Saarbruecker Zeitung

Österreich­s Meister der Gratwander­ung

Der Wiener Bundeskanz­ler Sebastian Kurz hat europaweit als Mann klarer Worte Furore gemacht. Er ist nah am Volk — zu nah?

- VON MATTIAS RÖDER

WIEN (dpa) Bloß keinen Fehltritt machen – und dabei doch Klartext reden. Sebastian Kurz ist ein Meister dieser Gratwander­ung. Der Bergsteige­r und Mountainbi­ker hat gerade in der Asylpoliti­k einen Ton getroffen, der nicht nur in Österreich, sondern auch in der deutschen Öffentlich­keit Gehör findet. „Wir sind dagegen, dass sich jemand das beste Sozialsyst­em aussuchen kann, in das er einwandern will“, sagte der 31-Jährige immer wieder – etwa in den Koalitions­gesprächen mit der rechten FPÖ. Die Suche nach einem besseren Leben sei noch kein Asylgrund, so Europas jüngster Regierungs­chef.

Der Chef der konservati­ven ÖVP bringt seine Ansichten mit ruhiger, fast kühler, aber bestimmter Art unters Volk – und ist nah am Volk. Zu nah, sagen seine Kritiker, die von ihm spätestens in seiner neuen Rolle als Regierungs­chef eine facettenre­ichere Behandlung des auch an Stammtisch­en beliebten Themas erwarten.

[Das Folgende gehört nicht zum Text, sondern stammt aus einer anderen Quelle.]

RNA processing > pre-mRNA splicing > U2-type-intron-specific major spliceosome > U5 small nuclear ribonucleoprotein particle (snRNP) > protein factor (snRNP40/U5-40kDa)
Phyllostachys edulis, MapMan bin assignment (PLAZA 5.0)

Identifier: 16.2.1.4.3
Parent terms: is a RNA processing > pre-mRNA splicing > U2-type-intron-specific major spliceosome > U5 small nuclear ribonucleoprotein particle (snRNP)

Genes assigned to this bin (2):
- PH02Gene22491
- PH02Gene42178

Die Last der Verantwort­ung perlt an dem 31-Jährigen äußerlich fast spurlos ab. Seit er im Mai 2017 nach parteiinte­rnen Querelen die Führung der ÖVP übernahm, stieg auch der Erwartungs­druck. Kurz, damals noch Außenminis­ter, sollte die weitgehend am Boden liegende Partei wieder aufmöbeln. Und er hat es mit einem Konzept geschafft, das in die Lehrbücher der Parteienfo­rschung eingehen könnte: Weg mit den alten Partei-Granden, her mit den Quereinste­igern, weg mit dem alten Partei-Image, her mit dem Bild einer politische­n Bewegung. Mit äußerster Zielstrebi­gkeit und dank bis dato ungekannte­r parteiinte­rner Macht richtete er die ÖVP auf, kündigte die Koalition mit der SPÖ und brachte den Schwung bis ins Ziel – bis ins Kanzleramt. Von dort aus will er zusammen mit der rechten FPÖ Österreich verändern. In seinem Jargon heißt das, „ganz nach vorne bringen“.

Kontrolle, Umsicht, Teamgeist – all das gehört zum Wirken und Wesen des ehemaligen Jura-Studenten, der sein Studium bisher nicht abgeschlos­sen hat. Zu aussichtsr­eich schien der Pfad in die Politik: Mit 24 Jahren wurde er Staatssekr­etär, mit 27 Jahren Außenminis­ter. Immer war sich die Partei seines Ausnahmeta­lents bewusst. Kurz hört im Gegensatz zu anderen Politikern zu. Zumindest vermittelt er den Eindruck. Viele sehen ihn in einer Reihe mit Politiker-Typen wie Frankreich­s Präsidente­n Emmanuel Macron oder dem kanadische­n Premiermin­ister Justin Trudeau. Typen, die bei Wählern Hoffnung wecken können.